Purchasing monitoring is the active and ongoing monitoring of what you purchase from suppliers, at what price and for which customer. The difference from purchasing control is frequency: purchasing monitoring is structural and proactive, not after the fact and on a sampling basis.
How do you prevent margin leaks as an MSP or telecom reseller?
By connecting purchasing costs directly to customer profiles and automatically comparing them with contract agreements, rates and usage. As soon as a deviation arises, it is flagged before the customer invoice goes out. That is the only way to prevent margin leaks structurally rather than correcting them after the fact.
Which signs point to a margin leak?
The most common signs are: price deviations that only become visible at the month-end close, no insight into the cost price per customer, sample-based invoice checks, more than two hours of manual sorting out per month and discovering after the fact that services were still being recharged after cancellation.
Why does Excel not work as a purchasing tool?
Excel records what you enter into it manually. It monitors nothing automatically, flags no deviations and has no connection to supplier data. As soon as you work with multiple suppliers and dozens of customers, Excel is a source of errors and wasted time, not of control.
How quickly is a margin deviation visible with InkoopControle?
Instantly.

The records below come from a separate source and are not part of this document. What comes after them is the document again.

blankName (saracardoso/Metabolic_Models): Carnitine shuttle (cytosolic)
Organism: Homo sapiens
56 reactions and 3 genes.

1. MAR02591, EC 2.3.1.21
   CoA + O-acetylcarnitine -> acetyl-CoA + L-carnitine  (cytosol)
   Genes: CPT1A or CPT1C or CPT1B
   Evidence: PMID 14598172, 2351134, 6361812, 8132483 Closed in the default model.

2. MAR00159, EC 2.3.1.21
   butyryl-CoA + L-carnitine <-> CoA + O-butanoylcarnitine  (cytosol)
   Genes: CPT1A or CPT1C or CPT1B
   Evidence: PMID 12133002, 4475632, 5810070

3. MAR02599, EC 2.3.1.21
   CoA + malonyl-carnitin <-> L-carnitine + malonyl-CoA  (cytosol)
   Genes: CPT1A or CPT1C or CPT1B
   Evidence: PMID 1735445, 1988962, 2355017, 6361812, 7892212

4. MAR02602, EC 2.3.1.21
   CoA + dodecanoylcarnitine <-> lauroyl-CoA + L-carnitine  (cytosol)
   Genes: CPT1A or CPT1C or CPT1B

5. MAR02605, EC 2.3.1.21
   CoA + tridecanoylcarnitine <-> L-carnitine + tridecanoyl-CoA  (cytosol)
   Genes: CPT1A or CPT1C or CPT1B

6. MAR02611, EC 2.3.1.21
   (9E)-tetradecenoyl-CoA + L-carnitine <-> CoA + tetradecenoylcarnitine(5)  (cytosol)
   Genes: CPT1A or CPT1C or CPT1B

7. MAR02614, EC 2.3.1.21
   (7Z)-tetradecenoyl-CoA + L-carnitine <-> CoA + tetradecenoylcarnitine(7)  (cytosol)
   Genes: CPT1A or CPT1C or CPT1B

8. MAR02620, EC 2.3.1.21
   5-tetradecenoyl-CoA + L-carnitine <-> CoA + tetradecenoylcarnitine(9)  (cytosol)
   Genes: CPT1A or CPT1C or CPT1B

9. MAR02623, EC 2.3.1.21
   CoA + pentadecanoylcarnitine <-> L-carnitine + pentadecanoyl-CoA  (cytosol)
   Genes: CPT1A or CPT1C or CPT1B

10. MAR02633, EC 2.3.1.21
   7-hexadecenoyl-CoA + L-carnitine <-> CoA + hexadecenoylcarnitine(9)  (cytosol)
   Genes: CPT1A or CPT1C or CPT1B

11. MAR02642, EC 2.3.1.21
   CoA + heptadecanoylcarnitine <-> heptadecanoyl-CoA + L-carnitine  (cytosol)
   Genes: CPT1A or CPT1C or CPT1B

12. MAR02648, EC 2.3.1.21
   (10Z)-heptadecenoyl-CoA + L-carnitine <-> CoA + heptadecenoylcarnitine(7)  (cytosol)
   Genes: CPT1A or CPT1C or CPT1B

13. MAR02651, EC 2.3.1.21
   9-heptadecenoyl-CoA + L-carnitine <-> CoA + heptadecenoylcarnitine(8)  (cytosol)
   Genes: CPT1A or CPT1C or CPT1B

14. MAR02654, EC 2.3.1.21
   CoA + stearoylcarnitine <-> L-carnitine + stearoyl-CoA  (cytosol)
   Genes: CPT1A or CPT1C or CPT1B

15. MAR02657, EC 2.3.1.21
   (13Z)-octadecenoyl-CoA + L-carnitine <-> CoA + octadecenoylcarnitine(5)  (cytosol)
   Genes: CPT1A or CPT1C or CPT1B

16. MAR02660, EC 2.3.1.21
   CoA + octadecenoylcarnitine(7) <-> cis-vaccenoyl-CoA + L-carnitine  (cytosol)
   Genes: CPT1A or CPT1C or CPT1B

17. MAR02663, EC 2.3.1.21
   CoA + L-oleoylcarnitine <-> L-carnitine + oleoyl-CoA  (cytosol)
   Genes: CPT1A or CPT1C or CPT1B
   Evidence: PMID 1735445, 1988962, 2355017, 6361812, 7892212

18. MAR02666, EC 2.3.1.21
   (9E)-octadecenoyl-CoA + L-carnitine -> (9E)-octadecenoylcarnitine + CoA  (cytosol)
   Genes: CPT1A or CPT1C or CPT1B Closed in the default model.

19. MAR02669, EC 2.3.1.21
   (7Z)-octadecenoyl-CoA + L-carnitine <-> CoA + octadecenoylcarnitine(11)  (cytosol)
   Genes: CPT1A or CPT1C or CPT1B

20. MAR02672, EC 2.3.1.21
   (6Z,9Z)-octadecadienoyl-CoA + L-carnitine -> (6Z,9Z)-octadecadienoylcarnitine + CoA  (cytosol)
   Genes: CPT1A or CPT1C or CPT1B Closed in the default model.

21. MAR02675, EC 2.3.1.21
   CoA + nonadecanoylcarnitine <-> L-carnitine + nonadecanoyl-CoA  (cytosol)
   Genes: CPT1A or CPT1C or CPT1B

22. MAR02678, EC 2.3.1.21
   CoA + eicosanoylcarnitine <-> eicosanoyl-CoA + L-carnitine  (cytosol)
   Genes: CPT1A or CPT1C or CPT1B

23. MAR02681, EC 2.3.1.21
   (13Z)-eicosenoyl-CoA + L-carnitine <-> CoA + eicosenoylcarnitine(7)  (cytosol)
   Genes: CPT1A or CPT1C or CPT1B

24. MAR02684, EC 2.3.1.21
   (11Z)-eicosenoyl-CoA + L-carnitine <-> CoA + eicosenoylcarnitine(9)  (cytosol)
   Genes: CPT1A or CPT1C or CPT1B

25. MAR02687, EC 2.3.1.21
   9-eicosenoyl-CoA + L-carnitine <-> CoA + eicosenoylcarnitine(11)  (cytosol)
   Genes: CPT1A or CPT1C or CPT1B

26. MAR02690, EC 2.3.1.21
   (8Z,11Z)-eicosadienoyl-CoA + L-carnitine <-> (8Z,11Z)-eicosadienoylcarnitine + CoA  (cytosol)
   Genes: CPT1A or CPT1C or CPT1B

27. MAR02693, EC 2.3.1.21
   (5Z,8Z,11Z)-eicosatrienoyl-CoA + L-carnitine <-> (5Z,8Z,11Z)-eicosatrienoylcarnitine + CoA  (cytosol)
   Genes: CPT1A or CPT1C or CPT1B

28. MAR02699, EC 2.3.1.21
   CoA + heneicosanoylcarnitine <-> heneicosanoyl-CoA + L-carnitine  (cytosol)
   Genes: CPT1A or CPT1C or CPT1B

29. MAR02702, EC 2.3.1.21
   CoA + docosanoylcarnitine <-> docosanoyl-CoA + L-carnitine  (cytosol)
   Genes: CPT1A or CPT1C or CPT1B

30. MAR02705, EC 2.3.1.21
   (13Z)-docosenoyl-CoA + L-carnitine <-> CoA + docosenoylcarnitine  (cytosol)
   Genes: CPT1A or CPT1C or CPT1B

31. MAR02708, EC 2.3.1.21
   (11Z)-docosenoyl-CoA + L-carnitine <-> CoA + docosenoylcarnitine(11)  (cytosol)
   Genes: CPT1A or CPT1C or CPT1B

32. MAR02711, EC 2.3.1.21
   CoA + octadecatrienoylcarnitine <-> L-carnitine + linolenoyl-CoA  (cytosol)
   Genes: CPT1A or CPT1C or CPT1B

33. MAR02714, EC 2.3.1.21
   (6Z,9Z,12Z,15Z)-octadecatetraenoyl-CoA + L-carnitine <-> (6Z,9Z,12Z,15Z)-octadecatetraenoylcarnitine + CoA  (cytosol)
   Genes: CPT1A or CPT1C or CPT1B

34. MAR02717, EC 2.3.1.21
   (8Z,11Z,14Z,17Z)-eicosatetraenoyl-CoA + L-carnitine <-> (8Z,11Z,14Z,17Z)-eicosatetraenoylcarnitine + CoA  (cytosol)
   Genes: CPT1A or CPT1C or CPT1B

35. MAR02720, EC 2.3.1.21
   (5Z,8Z,11Z,14Z,17Z)-eicosapentaenoyl-CoA + L-carnitine <-> (5Z,8Z,11Z,14Z,17Z)-eicosapentaenoylcarnitine + CoA  (cytosol)
   Genes: CPT1A or CPT1C or CPT1B

36. MAR02726, EC 2.3.1.21
   (7Z,10Z,13Z,16Z,19Z)-docosapentaenoyl-CoA + L-carnitine <-> (7Z,10Z,13Z,16Z,19Z)-docosapentaenoylcarnitine + CoA  (cytosol)
   Genes: CPT1A or CPT1C or CPT1B

37. MAR02730, EC 2.3.1.21
   (4Z,7Z,10Z,13Z,16Z,19Z)-docosahexaenoyl-CoA + L-carnitine <-> CoA + docosahexaenoylcarnitine  (cytosol)
   Genes: CPT1A or CPT1C or CPT1B

38. MAR02733, EC 2.3.1.21
   (11Z,14Z,17Z)-eicosatrienoyl-CoA + L-carnitine <-> (11Z,14Z,17Z)-eicosatrienoylcarnitine + CoA  (cytosol)
   Genes: CPT1A or CPT1C or CPT1B

39. MAR02736, EC 2.3.1.21
   13,16,19-docosatrienoyl-CoA + L-carnitine <-> 13,16,19-docosatrienoylcarnitine + CoA  (cytosol)
   Genes: CPT1A or CPT1C or CPT1B

40. MAR02739, EC 2.3.1.21
   10,13,16,19-docosatetraenoyl-CoA + L-carnitine <-> 10,13,16,19-docosatetraenoylcarnitine + CoA  (cytosol)
   Genes: CPT1A or CPT1C or CPT1B

41. MAR02746, EC 2.3.1.21
   CoA + gamma-linolenoylcarnitine <-> gamma-linolenoyl-CoA + L-carnitine  (cytosol)
   Genes: CPT1A or CPT1C or CPT1B

42. MAR02755, EC 2.3.1.21
   arachidonyl-carnitine + CoA <-> arachidonyl-CoA + L-carnitine  (cytosol)
   Genes: CPT1A or CPT1C or CPT1B
   Evidence: PMID 1735445, 1988962, 2355017, 6361812, 7892212

43. MAR02759, EC 2.3.1.21
   (7Z,10Z,13Z,16Z)-docosatetraenoyl-CoA + L-carnitine <-> CoA + ocosatetraenoylcarnitine  (cytosol)
   Genes: CPT1A or CPT1C or CPT1B

44. MAR02762, EC 2.3.1.21
   (4Z,7Z,10Z,13Z,16Z)-docosapentaenoyl-CoA + L-carnitine <-> (4Z,7Z,10Z,13Z,16Z)-docosapentaenoylcarnitine + CoA  (cytosol)
   Genes: CPT1A or CPT1C or CPT1B

45. MAR02768, EC 2.3.1.21
   (11Z,14Z)-eicosadienoyl-CoA + L-carnitine <-> CoA + eicosadienoylcarnitine  (cytosol)
   Genes: CPT1A or CPT1C or CPT1B

46. MAR02771, EC 2.3.1.21
   (13Z,16Z)-docosadienoyl-CoA + L-carnitine <-> (13Z,16Z)-docosadienoylcarnitine + CoA + H+  (cytosol)
   Genes: CPT1A or CPT1C or CPT1B

47. MAR02774, EC 2.3.1.21
   10,13,16-docosatrienoyl-CoA + L-carnitine <-> 10,13,16-docosatrienoylcarnitine + CoA  (cytosol)
   Genes: CPT1A or CPT1C or CPT1B

48. MAR02877, EC 2.3.1.21
   12,15,18,21-tetracosatetraenoyl-CoA + L-carnitine <-> 12,15,18,21-tetracosatetraenoylcarnitine + CoA  (cytosol)
   Genes: CPT1A or CPT1C or CPT1B

49. MAR03521
   4(R),8-dimethyl-nonanoyl-CoA + L-carnitine <-> 4,8-dimethylnonanoylcarnitine + CoA  (cytosol)

50. MAR02594, EC 2.3.1.21
   CoA + O-propanoylcarnitine -> L-carnitine + propanoyl-CoA  (cytosol)
   Genes: CPT1A or CPT1C or CPT1B
   Evidence: PMID 12133002, 4475632, 5810070 Closed in the default model.

51. MAR02608, EC 2.3.1.21
   CoA + tetradecanoylcarnitine -> L-carnitine + myristoyl-CoA  (cytosol)
   Genes: CPT1A or CPT1C or CPT1B Closed in the default model.

52. MAR02626, EC 2.3.1.21
   CoA + L-palmitoylcarnitine -> L-carnitine + palmitoyl-CoA  (cytosol)
   Genes: CPT1A or CPT1C or CPT1B
   Evidence: PMID 1735445, 1988962, 2355017, 6361812, 7892212, 14517221, 9691089, 11790793, 14711372, 11356169, 9344464 Closed in the default model.

53. MAR02636, EC 2.3.1.21
   CoA + palmitoleoyl-carnitine -> L-carnitine + palmitoleoyl-CoA  (cytosol)
   Genes: CPT1A or CPT1C or CPT1B
   Evidence: PMID 1735445, 1988962, 2355017, 6361812, 7892212 Closed in the default model.

54. MAR02742, EC 2.3.1.21
   CoA + linoleic-carnitine -> L-carnitine + linoleoyl-CoA  (cytosol)
   Genes: CPT1A or CPT1C or CPT1B
   Evidence: PMID 1735445, 1988962, 2355017, 6361812, 7892212 Closed in the default model.

55. MAR02752, EC 2.3.1.21
   CoA + eicosatrienoylcarnitine -> dihomo-gamma-linolenoyl-CoA + L-carnitine  (cytosol)
   Genes: CPT1A or CPT1C or CPT1B Closed in the default model.

56. MAR03032, EC 2.3.1.21
   CoA + L-octanoylcarnitine -> L-carnitine + octanoyl-CoA  (cytosol)
   Genes: CPT1A or CPT1C or CPT1B
   Evidence: PMID 1735445, 1988962, 2355017, 6361812, 7892212 Closed in the default model.

Genes: CPT1A, CPT1C, CPT1B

As soon as a purchase invoice comes in, it is compared with the known purchasing per customer. Deviations are visible the moment the invoice data is available, not weeks later at the month-end close.
Is purchasing monitoring useful for a smaller MSP too?
Yes. Automation pays off precisely at smaller organisations with limited back-office capacity. You lack the people to keep track of everything manually, but the margin leakage is just as real as at a larger organisation. You can start with the largest suppliers and expand from there.